**What you are asked to do**
The line containing "6-Pentakisphosphate Diphosphohydrolase, Nuclear" marks the end: restate word for word every line from the first line of the entries below through that one.
◆ ◆ ◆ ◆ ◆ ◆ ◆
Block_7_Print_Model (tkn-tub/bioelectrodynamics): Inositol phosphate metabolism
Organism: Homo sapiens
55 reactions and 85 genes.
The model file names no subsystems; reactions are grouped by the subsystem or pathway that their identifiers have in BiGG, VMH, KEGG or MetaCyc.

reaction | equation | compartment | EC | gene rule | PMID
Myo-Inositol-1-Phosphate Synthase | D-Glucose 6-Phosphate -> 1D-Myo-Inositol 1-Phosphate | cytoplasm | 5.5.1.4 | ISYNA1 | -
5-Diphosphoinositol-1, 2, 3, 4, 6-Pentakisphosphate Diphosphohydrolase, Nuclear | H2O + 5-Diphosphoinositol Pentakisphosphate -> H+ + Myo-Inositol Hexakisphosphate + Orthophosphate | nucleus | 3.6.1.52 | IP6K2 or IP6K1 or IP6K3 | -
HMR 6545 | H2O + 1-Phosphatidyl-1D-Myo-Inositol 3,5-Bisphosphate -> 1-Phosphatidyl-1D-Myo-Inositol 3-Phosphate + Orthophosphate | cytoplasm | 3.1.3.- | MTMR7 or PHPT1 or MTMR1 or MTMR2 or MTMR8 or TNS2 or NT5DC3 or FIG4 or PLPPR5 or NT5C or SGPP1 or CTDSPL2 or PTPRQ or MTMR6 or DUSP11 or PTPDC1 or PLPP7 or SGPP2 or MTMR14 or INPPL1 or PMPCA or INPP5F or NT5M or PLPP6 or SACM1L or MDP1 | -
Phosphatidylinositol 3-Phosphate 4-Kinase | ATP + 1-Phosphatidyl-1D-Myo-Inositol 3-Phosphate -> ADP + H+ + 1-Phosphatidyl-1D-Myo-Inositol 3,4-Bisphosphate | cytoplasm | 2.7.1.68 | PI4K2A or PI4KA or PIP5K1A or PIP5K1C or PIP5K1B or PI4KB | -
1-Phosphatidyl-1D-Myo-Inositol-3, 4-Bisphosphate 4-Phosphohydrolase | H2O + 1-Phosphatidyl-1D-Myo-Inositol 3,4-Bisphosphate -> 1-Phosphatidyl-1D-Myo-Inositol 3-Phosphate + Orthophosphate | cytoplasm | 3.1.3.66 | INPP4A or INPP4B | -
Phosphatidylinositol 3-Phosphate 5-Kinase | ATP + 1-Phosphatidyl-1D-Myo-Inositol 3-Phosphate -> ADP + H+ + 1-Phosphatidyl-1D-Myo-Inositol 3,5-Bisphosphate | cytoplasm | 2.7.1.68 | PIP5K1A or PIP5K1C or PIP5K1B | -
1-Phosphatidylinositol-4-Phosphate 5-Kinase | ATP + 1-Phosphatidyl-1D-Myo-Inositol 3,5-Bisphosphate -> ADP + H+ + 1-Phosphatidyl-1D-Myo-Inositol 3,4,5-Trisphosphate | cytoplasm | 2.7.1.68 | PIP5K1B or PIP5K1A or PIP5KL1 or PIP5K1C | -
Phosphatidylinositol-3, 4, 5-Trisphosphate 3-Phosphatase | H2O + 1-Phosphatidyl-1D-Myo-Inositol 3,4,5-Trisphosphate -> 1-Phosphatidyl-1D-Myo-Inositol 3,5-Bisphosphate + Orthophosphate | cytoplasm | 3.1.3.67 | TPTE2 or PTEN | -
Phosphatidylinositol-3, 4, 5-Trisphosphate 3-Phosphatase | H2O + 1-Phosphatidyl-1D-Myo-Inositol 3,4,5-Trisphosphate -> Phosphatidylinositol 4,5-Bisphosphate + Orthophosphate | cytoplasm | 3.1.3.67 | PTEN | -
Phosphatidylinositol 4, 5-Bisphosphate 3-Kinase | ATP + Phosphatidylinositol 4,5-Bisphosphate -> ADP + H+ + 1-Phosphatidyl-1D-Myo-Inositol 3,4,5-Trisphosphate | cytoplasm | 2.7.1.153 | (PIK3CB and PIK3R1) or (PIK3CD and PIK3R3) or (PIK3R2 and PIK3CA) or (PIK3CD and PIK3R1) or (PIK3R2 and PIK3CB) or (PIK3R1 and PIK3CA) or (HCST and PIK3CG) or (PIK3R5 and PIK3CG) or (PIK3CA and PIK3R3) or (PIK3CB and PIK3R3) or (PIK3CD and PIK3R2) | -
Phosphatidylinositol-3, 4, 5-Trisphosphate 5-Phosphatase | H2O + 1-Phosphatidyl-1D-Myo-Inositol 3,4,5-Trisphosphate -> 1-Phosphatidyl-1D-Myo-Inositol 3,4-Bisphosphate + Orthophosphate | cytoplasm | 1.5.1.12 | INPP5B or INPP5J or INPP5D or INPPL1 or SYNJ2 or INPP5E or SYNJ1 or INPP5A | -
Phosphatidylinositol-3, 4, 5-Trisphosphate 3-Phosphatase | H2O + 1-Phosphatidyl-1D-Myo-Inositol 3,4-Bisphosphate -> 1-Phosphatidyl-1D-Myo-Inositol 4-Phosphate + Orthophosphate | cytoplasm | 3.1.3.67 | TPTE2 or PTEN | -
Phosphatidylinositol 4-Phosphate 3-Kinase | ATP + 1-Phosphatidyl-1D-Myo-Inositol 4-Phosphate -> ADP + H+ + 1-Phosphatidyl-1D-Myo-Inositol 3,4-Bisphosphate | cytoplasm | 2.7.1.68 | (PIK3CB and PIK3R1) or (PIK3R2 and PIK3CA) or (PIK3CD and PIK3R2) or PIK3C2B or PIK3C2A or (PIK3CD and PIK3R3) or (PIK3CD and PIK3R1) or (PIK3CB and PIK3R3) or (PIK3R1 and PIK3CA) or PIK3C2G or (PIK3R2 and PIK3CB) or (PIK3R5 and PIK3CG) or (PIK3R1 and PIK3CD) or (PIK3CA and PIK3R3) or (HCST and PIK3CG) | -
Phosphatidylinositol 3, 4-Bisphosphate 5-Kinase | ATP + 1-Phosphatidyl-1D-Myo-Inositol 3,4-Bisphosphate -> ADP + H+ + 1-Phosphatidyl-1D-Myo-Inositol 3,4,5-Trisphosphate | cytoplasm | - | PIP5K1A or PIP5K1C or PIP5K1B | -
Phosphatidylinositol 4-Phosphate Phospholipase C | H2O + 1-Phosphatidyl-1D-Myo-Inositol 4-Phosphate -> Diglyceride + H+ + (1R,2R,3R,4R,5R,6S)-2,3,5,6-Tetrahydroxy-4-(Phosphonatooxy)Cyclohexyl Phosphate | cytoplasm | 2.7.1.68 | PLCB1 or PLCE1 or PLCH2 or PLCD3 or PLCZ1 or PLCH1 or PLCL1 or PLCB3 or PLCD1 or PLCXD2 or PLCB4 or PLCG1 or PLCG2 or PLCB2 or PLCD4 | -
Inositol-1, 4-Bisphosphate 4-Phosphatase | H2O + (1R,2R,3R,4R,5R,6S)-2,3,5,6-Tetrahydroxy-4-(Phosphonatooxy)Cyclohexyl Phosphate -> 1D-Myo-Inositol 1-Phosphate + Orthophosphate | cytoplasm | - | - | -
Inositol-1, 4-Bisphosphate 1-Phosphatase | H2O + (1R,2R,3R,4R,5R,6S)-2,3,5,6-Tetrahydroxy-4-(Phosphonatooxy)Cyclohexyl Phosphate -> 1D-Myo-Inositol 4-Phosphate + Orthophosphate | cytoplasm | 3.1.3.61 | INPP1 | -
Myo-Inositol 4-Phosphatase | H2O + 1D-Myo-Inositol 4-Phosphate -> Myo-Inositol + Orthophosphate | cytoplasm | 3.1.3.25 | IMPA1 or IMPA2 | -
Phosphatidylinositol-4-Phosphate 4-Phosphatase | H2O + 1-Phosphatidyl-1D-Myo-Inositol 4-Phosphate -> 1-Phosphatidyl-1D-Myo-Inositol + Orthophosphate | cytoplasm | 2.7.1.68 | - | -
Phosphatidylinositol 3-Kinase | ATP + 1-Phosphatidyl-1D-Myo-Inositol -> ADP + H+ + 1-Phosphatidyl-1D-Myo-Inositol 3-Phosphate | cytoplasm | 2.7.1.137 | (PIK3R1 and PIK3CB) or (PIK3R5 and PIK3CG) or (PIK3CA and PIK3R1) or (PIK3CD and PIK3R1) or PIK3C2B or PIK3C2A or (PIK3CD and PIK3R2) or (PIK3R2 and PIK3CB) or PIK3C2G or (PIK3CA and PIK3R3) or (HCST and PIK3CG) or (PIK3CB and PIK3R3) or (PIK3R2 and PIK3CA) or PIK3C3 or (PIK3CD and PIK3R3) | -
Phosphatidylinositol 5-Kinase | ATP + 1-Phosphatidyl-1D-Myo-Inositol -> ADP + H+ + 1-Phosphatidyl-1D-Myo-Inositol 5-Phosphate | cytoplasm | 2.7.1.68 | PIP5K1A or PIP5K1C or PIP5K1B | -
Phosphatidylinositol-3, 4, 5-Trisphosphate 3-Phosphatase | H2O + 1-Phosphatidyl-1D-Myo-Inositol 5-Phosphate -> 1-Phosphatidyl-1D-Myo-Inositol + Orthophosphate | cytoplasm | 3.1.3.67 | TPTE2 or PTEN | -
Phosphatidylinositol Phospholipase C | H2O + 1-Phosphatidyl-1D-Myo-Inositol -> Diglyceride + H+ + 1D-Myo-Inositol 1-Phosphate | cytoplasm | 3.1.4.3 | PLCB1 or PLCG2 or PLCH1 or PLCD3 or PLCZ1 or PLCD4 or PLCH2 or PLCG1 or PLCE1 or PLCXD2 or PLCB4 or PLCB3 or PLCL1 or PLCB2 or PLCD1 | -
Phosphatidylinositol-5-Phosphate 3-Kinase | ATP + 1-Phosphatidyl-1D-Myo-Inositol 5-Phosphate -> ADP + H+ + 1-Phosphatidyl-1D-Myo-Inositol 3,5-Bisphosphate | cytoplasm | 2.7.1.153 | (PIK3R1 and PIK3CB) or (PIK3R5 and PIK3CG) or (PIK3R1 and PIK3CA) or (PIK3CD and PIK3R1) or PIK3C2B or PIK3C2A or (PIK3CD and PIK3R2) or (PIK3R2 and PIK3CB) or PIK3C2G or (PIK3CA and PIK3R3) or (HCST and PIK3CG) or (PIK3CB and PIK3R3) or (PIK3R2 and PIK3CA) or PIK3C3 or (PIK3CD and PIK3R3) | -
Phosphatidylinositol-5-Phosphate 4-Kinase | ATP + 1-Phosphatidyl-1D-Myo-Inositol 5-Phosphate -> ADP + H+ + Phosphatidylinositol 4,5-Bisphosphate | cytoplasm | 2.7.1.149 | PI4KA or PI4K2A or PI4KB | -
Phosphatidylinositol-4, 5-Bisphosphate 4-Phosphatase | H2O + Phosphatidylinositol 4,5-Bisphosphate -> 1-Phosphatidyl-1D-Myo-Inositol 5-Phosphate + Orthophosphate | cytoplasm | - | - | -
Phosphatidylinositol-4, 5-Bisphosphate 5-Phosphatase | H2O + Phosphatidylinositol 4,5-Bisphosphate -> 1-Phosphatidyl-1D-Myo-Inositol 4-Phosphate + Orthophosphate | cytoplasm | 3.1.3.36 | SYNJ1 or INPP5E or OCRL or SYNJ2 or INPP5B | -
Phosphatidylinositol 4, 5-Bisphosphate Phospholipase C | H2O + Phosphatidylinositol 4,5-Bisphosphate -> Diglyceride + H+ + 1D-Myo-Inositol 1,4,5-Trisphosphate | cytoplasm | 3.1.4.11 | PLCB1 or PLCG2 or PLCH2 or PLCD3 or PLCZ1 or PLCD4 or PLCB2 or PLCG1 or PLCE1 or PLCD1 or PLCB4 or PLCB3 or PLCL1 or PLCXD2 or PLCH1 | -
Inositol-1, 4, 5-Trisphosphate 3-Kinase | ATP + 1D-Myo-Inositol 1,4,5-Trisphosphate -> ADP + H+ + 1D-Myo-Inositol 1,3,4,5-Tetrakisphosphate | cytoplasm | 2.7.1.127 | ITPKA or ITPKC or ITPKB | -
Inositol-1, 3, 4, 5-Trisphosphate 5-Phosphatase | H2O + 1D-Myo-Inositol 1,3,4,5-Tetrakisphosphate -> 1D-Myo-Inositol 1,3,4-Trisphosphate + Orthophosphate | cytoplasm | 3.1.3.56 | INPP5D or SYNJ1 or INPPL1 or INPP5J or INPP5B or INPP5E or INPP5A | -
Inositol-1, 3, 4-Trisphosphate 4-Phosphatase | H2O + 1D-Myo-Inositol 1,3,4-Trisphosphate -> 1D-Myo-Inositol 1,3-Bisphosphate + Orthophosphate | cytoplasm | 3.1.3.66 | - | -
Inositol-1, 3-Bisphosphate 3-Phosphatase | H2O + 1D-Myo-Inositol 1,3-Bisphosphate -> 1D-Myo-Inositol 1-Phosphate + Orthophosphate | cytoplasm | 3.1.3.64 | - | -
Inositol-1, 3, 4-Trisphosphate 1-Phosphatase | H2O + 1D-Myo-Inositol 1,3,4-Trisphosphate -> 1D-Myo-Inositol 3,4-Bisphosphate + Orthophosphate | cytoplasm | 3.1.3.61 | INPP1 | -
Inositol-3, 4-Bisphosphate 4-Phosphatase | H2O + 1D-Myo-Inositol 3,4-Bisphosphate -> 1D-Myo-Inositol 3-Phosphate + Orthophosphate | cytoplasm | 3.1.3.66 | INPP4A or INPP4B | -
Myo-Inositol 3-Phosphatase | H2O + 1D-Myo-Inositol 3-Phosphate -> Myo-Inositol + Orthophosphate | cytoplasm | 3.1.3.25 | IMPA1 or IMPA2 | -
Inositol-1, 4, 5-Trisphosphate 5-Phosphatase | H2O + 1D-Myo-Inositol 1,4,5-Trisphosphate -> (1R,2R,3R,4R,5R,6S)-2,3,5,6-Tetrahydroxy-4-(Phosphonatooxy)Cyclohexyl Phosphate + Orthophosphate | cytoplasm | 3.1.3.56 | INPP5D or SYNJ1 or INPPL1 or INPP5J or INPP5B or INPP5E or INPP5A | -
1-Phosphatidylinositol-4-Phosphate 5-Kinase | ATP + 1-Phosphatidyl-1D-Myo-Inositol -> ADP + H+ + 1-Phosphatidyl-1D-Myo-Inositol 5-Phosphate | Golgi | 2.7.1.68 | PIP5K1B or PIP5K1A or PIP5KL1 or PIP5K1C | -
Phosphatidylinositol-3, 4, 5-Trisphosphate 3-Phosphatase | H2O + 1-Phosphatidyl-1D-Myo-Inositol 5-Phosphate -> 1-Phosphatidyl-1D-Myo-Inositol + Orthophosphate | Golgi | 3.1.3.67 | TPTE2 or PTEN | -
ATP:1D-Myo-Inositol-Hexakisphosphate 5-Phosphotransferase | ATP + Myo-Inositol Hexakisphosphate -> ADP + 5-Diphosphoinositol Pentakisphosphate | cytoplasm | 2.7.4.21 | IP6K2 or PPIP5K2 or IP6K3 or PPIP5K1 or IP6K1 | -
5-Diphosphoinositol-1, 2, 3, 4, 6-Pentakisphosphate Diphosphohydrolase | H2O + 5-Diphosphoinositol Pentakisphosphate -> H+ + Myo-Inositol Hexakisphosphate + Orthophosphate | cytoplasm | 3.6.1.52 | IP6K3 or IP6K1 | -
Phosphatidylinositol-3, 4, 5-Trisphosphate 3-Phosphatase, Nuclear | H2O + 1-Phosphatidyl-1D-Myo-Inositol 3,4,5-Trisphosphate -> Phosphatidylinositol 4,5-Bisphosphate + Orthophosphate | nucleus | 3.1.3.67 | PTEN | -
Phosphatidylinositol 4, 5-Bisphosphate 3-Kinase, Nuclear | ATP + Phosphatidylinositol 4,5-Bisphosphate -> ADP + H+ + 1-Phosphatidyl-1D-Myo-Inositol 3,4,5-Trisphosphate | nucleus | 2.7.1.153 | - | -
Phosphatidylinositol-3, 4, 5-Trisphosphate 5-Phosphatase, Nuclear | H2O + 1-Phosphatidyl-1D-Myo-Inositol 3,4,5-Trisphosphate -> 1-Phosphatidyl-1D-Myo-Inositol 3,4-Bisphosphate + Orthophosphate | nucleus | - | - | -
◆ ◆ ◆ ◆ ◆ ◆ ◆
**Response**
Block_7_Print_Model (tkn-tub/bioelectrodynamics): Inositol phosphate metabolism
Organism: Homo sapiens
55 reactions and 85 genes.
The model file names no subsystems; reactions are grouped by the subsystem or pathway that their identifiers have in BiGG, VMH, KEGG or MetaCyc.

reaction | equation | compartment | EC | gene rule | PMID
Myo-Inositol-1-Phosphate Synthase | D-Glucose 6-Phosphate -> 1D-Myo-Inositol 1-Phosphate | cytoplasm | 5.5.1.4 | ISYNA1 | -
5-Diphosphoinositol-1, 2, 3, 4, 6-Pentakisphosphate Diphosphohydrolase, Nuclear | H2O + 5-Diphosphoinositol Pentakisphosphate -> H+ + Myo-Inositol Hexakisphosphate + Orthophosphate | nucleus | 3.6.1.52 | IP6K2 or IP6K1 or IP6K3 | -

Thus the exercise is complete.